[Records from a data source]
※ ※ ※

Pathway: Sulfur metabolism - Klebsiella aerogenes KCTC 2190
KEGG pathway eae00920
Organism: Klebsiella aerogenes KCTC 2190 (Prokaryotes > Bacteria > Enterobacteria > Klebsiella)
Class: Metabolism > Energy metabolism

Sulfur is an essential element for life and the metabolism of organic sulfur compounds plays an important role in the global sulfur cycle. Sulfur occurs in various oxidation states ranging from +6 in sulfate to -2 in sulfide (H2S). Sulfate reduction can occur in both an energy consuming assimilatory pathway and an energy producing dissimilatory pathway. The assimilatory pathway, which is found in a wide range of organisms, produces reduced sulfur compounds for the biosynthesis of S-containing amino acids and does not lead to direct excretion of sulfide. In the dissimilatory pathway, which is restricted to obligatory anaerobic bacterial and archaeal lineages, sulfate (or sulfur) is the terminal electron acceptor of the respiratory chain producing large quantities of inorganic sulfide. Both pathways start from the activation of sulfate by reaction with ATP to form adenylyl sulfate (APS). In the assimilatory pathway APS is converted to 3'-phosphoadenylyl sulfate (PAPS) and then reduced to sulfite, and sulfite is further reduced to sulfide by the assimilatory sulfite reductase. In the dissimilatory pathway APS is directly reduced to sulfite, and sulfite is further reduced to sulfide by the dissimilatory sulfite reductase. The capacity for oxidation of sulfur is quite widespread among bacteria and archaea, comprising phototrophs and chemolithoautotrophs. The SOX (sulfur-oxidation) system is a well-known sulfur oxidation pathway and is found in both photosynthetic and non-photosynthetic sulfur-oxidizing bacteria. Green sulfur bacteria and purple sulfur bacteria carry out anoxygenic photosynthesis with reduced sulfur compounds such as sulfide and elemental sulfur, as well as thiosulfate (in some species with the SOX system), as the electron donor for photoautotrophic growth. In some chemolithoautotrophic sulfur oxidizers (such as Thiobacillus denitrificans), it has been suggested that dissimilatory sulfur reduction enzymes operate in the reverse direction, forming a sulfur oxidation pathway from sulfite to APS and then to sulfate.

[Assimilatory sulfate reduction, sulfate => H2S (module M00176, complete in this genome)]
Step 1: Sulfate <=> Adenylyl sulfate. ATP + Sulfate <=> Diphosphate + Adenylyl sulfate (R00529, EC 2.7.7.4). Catalysed by sulfate adenylyltransferase subunit 1: cysN (EAE_01895); sulfate adenylyltransferase subunit 2: EAE_01900.
Step 2: Adenylyl sulfate => 3'-Phosphoadenylyl sulfate. ATP + Adenylyl sulfate <=> ADP + 3'-Phosphoadenylyl sulfate (R00509, EC 2.7.1.25). Catalysed by adenylylsulfate kinase: EAE_01890.
Step 3: 3'-Phosphoadenylyl sulfate => Sulfite. Thioredoxin + 3'-Phosphoadenylyl sulfate <=> Thioredoxin disulfide + Sulfite + Adenosine 3',5'-bisphosphate (R02021, EC 1.8.4.8). Catalysed by phosphoadenosine phosphosulfate reductase: EAE_01915.
Step 4: Sulfite <=> Hydrogen sulfide. Hydrogen sulfide + 3 NADP+ + 3 H2O <=> Sulfite + 3 NADPH + 3 H+ (R00858, EC 1.8.1.2). Catalysed by sulfite reductase (NADPH) flavoprotein alpha-component: cysJ (EAE_01925); sulfite reductase (NADPH) hemoprotein beta-component: EAE_01920.

[Cysteine biosynthesis, serine => cysteine (module M00021, complete in this genome)]
Step 1: L-Serine => O-Acetyl-L-serine. L-Serine + Acetyl-CoA <=> O-Acetyl-L-serine + CoA (R00586, EC 2.3.1.30). Catalysed by serine O-acetyltransferase: cysE (EAE_06245).
Step 2: O-Acetyl-L-serine + Hydrogen sulfide => L-Cysteine. O-Acetyl-L-serine + Hydrogen sulfide <=> L-Cysteine + Acetate (R00897, EC 2.5.1.47). Catalysed by cysteine synthase: EAE_00360, EAE_12820.

[Further reactions]
- 3-(Methylthio)propanoate => 3-(Methylthio)propanoyl-CoA. ATP + 3-(Methylthio)propanoate + CoA <=> AMP + Diphosphate + 3-(Methylthio)propanoyl-CoA (R10820, EC 6.2.1.44). Catalysed by 3-(methylthio)propionyl---CoA ligase: EAE_16515.
- 3'-Phosphoadenylyl sulfate => Adenylyl sulfate. 3'-Phosphoadenylyl sulfate + H2O <=> Adenylyl sulfate + Orthophosphate (R00508, EC 3.1.3.7). Catalysed by 3'(2'), 5'-bisphosphate nucleotidase: EAE_09515.
- O-Succinyl-L-homoserine + Hydrogen sulfide => Succinate + L-Homocysteine. O-Succinyl-L-homoserine + Hydrogen sulfide <=> L-Homocysteine + Succinate (R01288, EC 2.5.1.48). Catalysed by cystathionine gamma-synthase: EAE_07595.
- Dimethyl sulfoxide => Dimethyl sulfide. Dimethyl sulfide + Menaquinone + H2O <=> Dimethyl sulfoxide + Menaquinol (R09501, EC 1.8.5.3). Catalysed by anaerobic dimethyl sulfoxide reductase subunit A: EAE_15095; anaerobic dimethyl sulfoxide reductase subunit B: EAE_15100, EAE_18380; anaerobic dimethyl sulfoxide reductase subunit C: EAE_15105.
- Thiosulfate => Sulfite. Thiosulfate + Cyanide ion <=> Sulfite + Thiocyanate (R01931, EC 2.8.1.1). Catalysed by thiosulfate/3-mercaptopyruvate sulfurtransferase: sseA (EAE_00740); thiosulfate sulfurtransferase: glpE (EAE_05365).
- L-Homoserine => O-Succinyl-L-homoserine. Succinyl-CoA + L-Homoserine <=> CoA + O-Succinyl-L-homoserine (R01777, EC 2.3.1.46). Catalysed by homoserine O-succinyltransferase/O-acetyltransferase: EAE_08250.
- Taurine => Sulfite. Taurine + 2-Oxoglutarate + Oxygen <=> Sulfite + Aminoacetaldehyde + Succinate + CO2 (R05320, EC 1.14.11.17). Catalysed by taurine dioxygenase: tauD (EAE_12300).
- Alkanesulfonate => Sulfite. Alkanesulfonate + Reduced FMN + Oxygen <=> Aldehyde + FMN + Sulfite + H2O (R07210, EC 1.14.14.5). Catalysed by FMN reductase: EAE_15285; alkanesulfonate monooxygenase: EAE_15275, EAE_17240.
- Methanesulfonic acid => Sulfite. Methanesulfonic acid + Reduced FMN + Oxygen <=> FMN + Sulfite + H2O + Formaldehyde (R10206, EC 1.14.14.34, 1.14.14.5). Catalysed by FMN reductase: EAE_15285; alkanesulfonate monooxygenase: EAE_15275, EAE_17240.

[Other genes on the map]
- EAE_00420: thiosulfate transporter subunit [K02048]
- EAE_06495: sulfate transporter subunit [K23163]
- EAE_00415: sulfate/thiosulfate transporter subunit [K02046]
- cysW (EAE_00410): sulfate/thiosulfate transporter permease subunit [K02047]
- EAE_00405: sulfate/thiosulfate transporter subunit [K02045; EC 7.3.2.3]
- EAE_12285: taurine ABC transporter, periplasmic binding protein [K15551]
- EAE_12295: taurine transporter subunit [K15552]
- tauB (EAE_12290): taurine transporter ATP-binding subunit [K10831; EC 7.6.2.7]
- EAE_15280: alkanesulfonate ABC transporter periplasmic substrate-binding protein [K15553]
- EAE_17250: putative ABC-type transport system periplasmic component [K15553]
- EAE_17255: ABC transporter periplasmic substrate-binding protein [K15553]
- ssuC (EAE_15270): alkanesulfonate transporter permease subunit [K15554]
- EAE_17260: binding-protein-dependent transporters inner membrane component [K15554]
- ssuB (EAE_15265): aliphatic sulfonates transport ATP-binding subunit [K15555; EC 7.6.2.14]
- EAE_17265: putative ABC-type transport system ATPase component [K15555; EC 7.6.2.14]

[Compounds on the map]
Acetate; Succinate; 3'-Phosphoadenylyl sulfate; Adenosine 3',5'-bisphosphate; Sulfate; L-Serine; Acetaldehyde; Sulfur; Sulfite; L-Cysteine; L-Homocysteine; Adenylyl sulfate; Taurine; L-Homoserine; Hydrogen sulfide; Thiosulfate; Methanethiol; Dimethyl sulfide; O-Acetyl-L-serine; O-Succinyl-L-homoserine; Trithionate; Tetrathionate; 2-(Methylthio)ethanesulfonate; S,S-Dimethyl-beta-propiothetin; 3-(Methylthio)propanoate; Dimethyl sulfone; Dimethyl sulfoxide; Methanesulfonic acid; Alkanesulfonate; S-Sulfanylglutathione; Polysulfide; 3-(Methylthio)propanoyl-CoA; 3-(Methylthio)acryloyl-CoA; Protein-trisulfide

[Modules complete in this genome]
- Cysteine biosynthesis, serine => cysteine (M00021)
- Assimilatory sulfate reduction, sulfate => H2S (M00176)

[Related pathways]
- Glycine, serine and threonine metabolism; Cysteine and methionine metabolism; Methane metabolism; Other carbon fixation pathways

※ ※ ※

ACTIVITY: Every line that contains the string "Step" should be copied from the entries.

TASK RESPONSE:
Step 1: Sulfate <=> Adenylyl sulfate. ATP + Sulfate <=> Diphosphate + Adenylyl sulfate (R00529, EC 2.7.7.4). Catalysed by sulfate adenylyltransferase subunit 1: cysN (EAE_01895); sulfate adenylyltransferase subunit 2: EAE_01900.
Step 2: Adenylyl sulfate => 3'-Phosphoadenylyl sulfate. ATP + Adenylyl sulfate <=> ADP + 3'-Phosphoadenylyl sulfate (R00509, EC 2.7.1.25). Catalysed by adenylylsulfate kinase: EAE_01890.
Step 3: 3'-Phosphoadenylyl sulfate => Sulfite. Thioredoxin + 3'-Phosphoadenylyl sulfate <=> Thioredoxin disulfide + Sulfite + Adenosine 3',5'-bisphosphate (R02021, EC 1.8.4.8). Catalysed by phosphoadenosine phosphosulfate reductase: EAE_01915.
Step 4: Sulfite <=> Hydrogen sulfide. Hydrogen sulfide + 3 NADP+ + 3 H2O <=> Sulfite + 3 NADPH + 3 H+ (R00858, EC 1.8.1.2). Catalysed by sulfite reductase (NADPH) flavoprotein alpha-component: cysJ (EAE_01925); sulfite reductase (NADPH) hemoprotein beta-component: EAE_01920.
Step 1: L-Serine => O-Acetyl-L-serine. L-Serine + Acetyl-CoA <=> O-Acetyl-L-serine + CoA (R00586, EC 2.3.1.30). Catalysed by serine O-acetyltransferase: cysE (EAE_06245).
Step 2: O-Acetyl-L-serine + Hydrogen sulfide => L-Cysteine. O-Acetyl-L-serine + Hydrogen sulfide <=> L-Cysteine + Acetate (R00897, EC 2.5.1.47). Catalysed by cysteine synthase: EAE_00360, EAE_12820.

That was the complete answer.